Probing shock geometry via the charge to mass ratio dependence of heavy ion spectra from multiple spacecraft observations of the 2013 November 4 event

TL;DR

This study investigates how charge-to-mass ratio dependence of heavy ion spectra from multiple spacecraft observations can reveal shock geometry in solar energetic particle events, offering a new remote sensing method.

Contribution

It demonstrates that analyzing Q/A scaling of heavy ion spectra from different spacecraft can diagnose shock geometry in SEP events, advancing understanding of particle acceleration.

Findings

Different spacecraft show distinct Q/A scaling, indicating varied shock geometries.

Q/A dependence analysis can serve as a remote probe of shock structure.

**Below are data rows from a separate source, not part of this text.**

381. biotin-[propionyl-CoA-carboxylase (ATP-hydrolysing)] ligase
   ATP + biotin + apo-[propionyl-CoA:carbon-dioxide ligase (ADP-forming)] -> AMP + diphosphate + [propionyl-CoA:carbon-dioxide ligase (ADP-forming)]  (cytosol)
   Genes: E_fasciculatus_M_contig504_14231_1

382. Biotin:apo-[3-methylcrotonoyl-CoA:carbon-dioxide ligase
   a [3-methylcrotonoyl-CoA-carboxylase]-L-lysine + biotin + ATP -> a [methylcrotonoyl-CoA carboxylase]-biotin-N6-L-lysine + diphosphate + AMP + H+  (cytosol)
   Genes: E_fasciculatus_M_contig504_14231_1

383. biotin-[methylmalonyl-CoA-carboxyltransferase] ligase
   an apo-[methylmalonyl-CoA:pyruvate carboxytransferase] + biotin + ATP -> a holo-[methylmalonyl-CoA:pyruvate carboxytransferase] + diphosphate + AMP  (cytosol)
   Genes: E_fasciculatus_M_contig504_14231_1

384. bis(5'-adenosyl)-triphosphatase
   P1,P3-bis(5'-adenosyl) triphosphate + H2O -> 2 H+ + AMP + ADP  (cytosol)
   Genes: E_fasciculatus_M_contig138_3145_1

385. ATP:cobinamide Cobeta-adenosyltransferase
   2 ATP + 2 cob(II)inamide + a [reduced flavoprotein] -> 2 adenosylcobinamide + 2 triphosphate + an [oxidized flavoprotein] + 2 H+  (cytosol)
   Genes: E_fasciculatus_M_contig23_7764_1

386. ALR3
   a secondary alcohol + NADP+ <-> a ketone + NADPH + H+  (cytosol)
   Genes: (E_fasciculatus_M_contig29_9636_1) or (E_fasciculatus_M_contig20_6551_1 and E_fasciculatus_M_contig20_6552_1) or (E_fasciculatus_M_contig9_18536_1) or (E_fasciculatus_M_contig25_8268_1 and E_fasciculatus_M_contig7_16633_1) or (E_fasciculatus_M_contig7_16633_1) or (E_fasciculatus_M_contig20_6552_1) or (E_fasciculatus_M_contig20_6551_1) or (E_fasciculatus_M_contig31_10428_1) or (E_fasciculatus_M_contig9_18536_1 and E_fasciculatus_M_contig25_8268_1 and E_fasciculatus_M_contig7_16633_1)

387. B-esterase
   H2O + a carboxylic ester -> an alcohol + a carboxylate + H+  (cytosol)
   Genes: (E_fasciculatus_M_contig99_19109_1) or (E_fasciculatus_M_contig1_93_1)

388. Octanoyl-CoA:L-carnitine O-octanoyltransferase
   octanoyl-CoA + L-carnitine -> O-octanoyl-L-carnitine + coenzyme A  (cytosol)
   Genes: (E_fasciculatus_M_contig128_2511_1) or (E_fasciculatus_M_contig118_1909_1)

389. Palmitoyl-CoA:L-carnitine O-palmitoyltransferase
   palmitoyl-CoA + L-carnitine <-> O-palmitoyl-L-carnitine + coenzyme A  (cytosol)
   Genes: (E_fasciculatus_M_contig119_1940_1) or (E_fasciculatus_M_contig106_1049_1) or (E_fasciculatus_M_contig64_15926_1)

390. S-Adenosyl-L-methionine:carnosine N-methyltransferase
   S-adenosyl-L-methionine + carnosine -> H+ + S-adenosyl-L-homocysteine + anserine  (cytosol)
   Genes: (E_fasciculatus_M_contig10_543_1) or (E_fasciculatus_M_contig88_18250_1) or (E_fasciculatus_M_contig10_543_1 and E_fasciculatus_M_contig88_18250_1)

391. COMT I
   S-adenosyl-L-methionine + a catechol -> a guaiacol + S-adenosyl-L-homocysteine + H+  (cytosol)
   Genes: (E_fasciculatus_M_contig79_17475_1) or (E_fasciculatus_M_contig126_2407_1 and E_fasciculatus_M_contig713_16906_1) or (E_fasciculatus_M_contig126_2407_1 and E_fasciculatus_M_contig79_17475_1 and E_fasciculatus_M_contig713_16906_1 and E_fasciculatus_M_contig79_17473_1) or (E_fasciculatus_M_contig79_17473_1)

392. CDPglycerol phosphoglycerohydrolase
   CDP-glycerol + H2O -> 2 H+ + sn-glycerol 3-phosphate + CMP  (cytosol)
   Genes: E_fasciculatus_M_contig115_1742_1

393. glycerol-3-phosphate dehydrogenase (ubiquinone-8)
   sn-glycerol 3-phosphate + ubiquinone-8 -> ubiquinol-8 + glycerone phosphate  (cytosol)
   Genes: (E_fasciculatus_M_contig42_12844_1) or (E_fasciculatus_M_contig158_4353_1) or (E_fasciculatus_M_contig21_7053_1) or (E_fasciculatus_M_contig42_12838_1) or (E_fasciculatus_M_contig158_4346_1)

394. RXN-19916
   D-sedoheptulose 1-phosphate <-> glycerone phosphate + D-erythrose  (cytosol)
   Genes: (E_fasciculatus_M_contig25_8432_1) or (E_fasciculatus_M_contig4_12369_1) or (E_fasciculatus_M_contig190_5975_1) or (E_fasciculatus_M_contig208_6882_1) or (E_fasciculatus_M_contig202_6715_1) or (E_fasciculatus_M_contig252_8456_1) or (E_fasciculatus_M_contig64_15943_1) or (E_fasciculatus_M_contig138_3173_1) or (E_fasciculatus_M_contig110_1484_1) or (E_fasciculatus_M_contig665_16200_1 and E_fasciculatus_M_contig341_11158_1 and E_fasciculatus_M_contig138_3173_1) or (E_fasciculatus_M_contig665_16200_1 and E_fasciculatus_M_contig138_3173_1 and E_fasciculatus_M_contig341_11158_1 and E_fasciculatus_M_contig665_16199_1) or (E_fasciculatus_M_contig665_16200_1 and E_fasciculatus_M_contig341_11158_1) or (E_fasciculatus_M_contig188_5744_1) or (E_fasciculatus_M_contig190_5975_1 and E_fasciculatus_M_contig25_8432_1) or (E_fasciculatus_M_contig2_6420_1)

395. RXN-21405
   menaquinone-9 + sn-glycerol 3-phosphate -> menaquinol-9 + glycerone phosphate  (cytosol)
   Genes: (E_fasciculatus_M_contig42_12844_1) or (E_fasciculatus_M_contig158_4353_1) or (E_fasciculatus_M_contig21_7053_1) or (E_fasciculatus_M_contig42_12838_1) or (E_fasciculatus_M_contig158_4346_1)

396. sn-glycerol 3-phosphate:ubiquinone oxidoreductase
   ubiquinone-6 + sn-glycerol 3-phosphate -> ubiquinol-6 + glycerone phosphate  (cytosol)
   Genes: (E_fasciculatus_M_contig21_7053_1) or (E_fasciculatus_M_contig42_12844_1) or (E_fasciculatus_M_contig42_12838_1) or (E_fasciculatus_M_contig158_4353_1) or (E_fasciculatus_M_contig158_4346_1)

397. flavanone lyase (decyclizing)
   a chalcone <-> a flavanone  (cytosol)
   Genes: (E_fasciculatus_M_contig14_3372_1) or (E_fasciculatus_M_contig14_3373_1) or (E_fasciculatus_M_contig14_3371_1) or (E_fasciculatus_M_contig14_3373_1 and E_fasciculatus_M_contig14_3372_1) or (E_fasciculatus_M_contig74_17127_1) or (E_fasciculatus_M_contig7_16707_1)

398. BtChoEase
   an acylcholine + H2O -> choline + a carboxylate + H+  (cytosol)
   Genes: (E_fasciculatus_M_contig99_19109_1) or (E_fasciculatus_M_contig10_584_1)

399. Acetyl-CoA:choline O-acetyltransferase
   choline + acetyl-CoA <-> acetylcholine + coenzyme A  (cytosol)
   Genes: E_fasciculatus_M_contig118_1909_1

400. Acetylcholine aectylhydrolase
   H2O + acetylcholine -> H+ + acetate + choline  (cytosol)
   Genes: E_fasciculatus_M_contig99_19109_1

401. Citrate oxaloacetate-lyase ((pro-3S)-CH2COO- -->acetate)
   citrate -> acetate + oxaloacetate  (cytosol)
   Genes: E_fasciculatus_M_contig21_6972_1

402. CoA-disulfide reductase
   2 coenzyme A + NADP+ <-> CoA-disulfide + NADPH + H+  (cytosol)
   Genes: E_fasciculatus_M_contig22_7283_1

403. 2',3'-cyclic-nucleotide 2'-phosphodiesterase
   a ribonucleoside 2',3'-cyclic phosphate + H2O -> a ribonucleoside 3'-phosphate + H+  (cytosol)
   Genes: E_fasciculatus_M_contig115_1742_1

404. 3'-mononucleotidase
   a ribonucleoside 3'-phosphate + H2O -> a ribonucleoside + phosphate  (cytosol)
   Genes: E_fasciculatus_M_contig53_14475_1

405. (2S,3R)-aldose dehydrogenase
   a D-threo-aldose + NAD+ <-> a (2S,3R)-aldono-1,5-lactone + NADH + H+  (cytosol)
   Genes: E_fasciculatus_M_contig39_12065_1

406. D-Cysteine sulfide-lyase (deaminating)
   H2O + D-cysteine -> hydrogen sulfide + ammonium + pyruvate  (cytosol)
   Genes: (E_fasciculatus_M_contig42_12820_1) or (E_fasciculatus_M_contig108_1173_1)

407. 2,4-dienoyl-CoA reductase (NADPH)
   (2E,4Z)-deca-2,4-dienoyl-CoA + NADPH + H+ -> (2E)-dec-2-enoyl-CoA + NADP+  (cytosol)
   Genes: (E_fasciculatus_M_contig157_4317_1) or (E_fasciculatus_M_contig10_566_1) or (E_fasciculatus_M_contig33_10932_1)

408. NG,NG-Dimethyl-L-arginine dimethylamidohydrolase
   H2O + Nω,Nω-dimethyl-L-arginine -> dimethylamine + L-citrulline  (cytosol)
   Genes: E_fasciculatus_M_contig76_17288_1

409. D-serine ammonia-lyase
   D-serine -> pyruvate + ammonium  (cytosol)
   Genes: E_fasciculatus_M_contig318_10618_1 and E_fasciculatus_M_contig112_1573_1

410. endopolyphosphatase
   a polyphosphate + H2O <-> an oligophosphate  (cytosol)
   Genes: E_fasciculatus_M_contig30_10227_1

411. FAD nucleotidohydrolase
   H2O + FAD <-> 2 H+ + FMN + AMP  (cytosol)
   Genes: E_fasciculatus_M_contig131_2861_1

412. Riboflavin-5-phosphate phosphohydrolase (acid optimum)
   FMN + H2O -> riboflavin + phosphate  (cytosol)
   Genes: (E_fasciculatus_M_contig149_3761_1) or (E_fasciculatus_M_contig15_3870_1) or (E_fasciculatus_M_contig33_10869_1) or (E_fasciculatus_M_contig42_12815_1 and E_fasciculatus_M_contig149_3761_1) or (E_fasciculatus_M_contig42_12815_1)

413. reduced-riboflavin:NADP+ oxidoreductase
   2 H+ + riboflavin + NADPH -> reduced riboflavin + NADP+  (cytosol)
   Genes: (E_fasciculatus_M_contig448_13269_1) or (E_fasciculatus_M_contig117_1811_1)

414. 3'-phosphoadenosine-5'-phosphosulfate-cerebroside sulfotransferase
   3'-phosphoadenylyl-sulfate + a cerebroside -> a sulfatide + adenosine 3',5'-bisphosphate + H+  (cytosol)
   Genes: (E_fasciculatus_M_contig424_12942_1) or (E_fasciculatus_M_contig282_9385_1) or (E_fasciculatus_M_contig1_476_1 and E_fasciculatus_M_contig132_2885_1 and E_fasciculatus_M_contig52_14384_1 and E_fasciculatus_M_contig161_4598_1 and E_fasciculatus_M_contig1_477_1 and E_fasciculatus_M_contig334_11008_1) or (E_fasciculatus_M_contig7_16681_1) or (E_fasciculatus_M_contig1_477_1) or (E_fasciculatus_M_contig170_5062_1) or (E_fasciculatus_M_contig52_14384_1) or (E_fasciculatus_M_contig288_9473_1) or (E_fasciculatus_M_contig161_4598_1) or (E_fasciculatus_M_contig1_476_1) or (E_fasciculatus_M_contig17_4960_1) or (E_fasciculatus_M_contig1_476_1 and E_fasciculatus_M_contig132_2885_1 and E_fasciculatus_M_contig161_4598_1) or (E_fasciculatus_M_contig132_2885_1) or (E_fasciculatus_M_contig334_11008_1) or (E_fasciculatus_M_contig7_16681_1 and E_fasciculatus_M_contig288_9473_1 and E_fasciculatus_M_contig424_12942_1)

Study confirms the link between spectral features and shock geometry in SEP events.

Abstract

In large SEP events, ions can be accelerated at CME-driven shocks to very high energies. Spectra of heavy ions in many large SEP events show features such as roll-overs or spectral breaks. In some events when the spectra are plotted in energy/nucleon they can be shifted relative to each other to make the spectral breaks align. The amount of shift is charge-to-mass ratio (Q/A) dependent and varies from event to event. This can be understood if the spectra of heavy ions are organized by the diffusion coefficients (Cohen et al., 2005). In the work of Li et al. (2009), the Q/A dependences of the scaling is related to shock geometry when the CME-driven shock is close to the Sun. For events where multiple in-situ spacecraft observations exist, one may expect that different spacecraft are connected to different portions of the CME-driven shock that have different shock geometries, therefore yielding different Q/A dependence. In this work, we examine one SEP event which occurred on 2013 November 4. We study the Q/A dependence of the energy scaling for heavy ion spectra using Helium, oxygen, and iron ions. Observations from STEREO-A, STEREO-B and ACE are examined. We find that the scalings are different for different spacecraft. We suggest that this is because ACE, STEREO-A and STEREO- B are connected to different parts of the shock that have different shock geometries. Our analysis indicates that studying the Q/A scaling of in-situ particle spectra can serve as a powerful tool to remotely examine the shock geometry for large SEP events.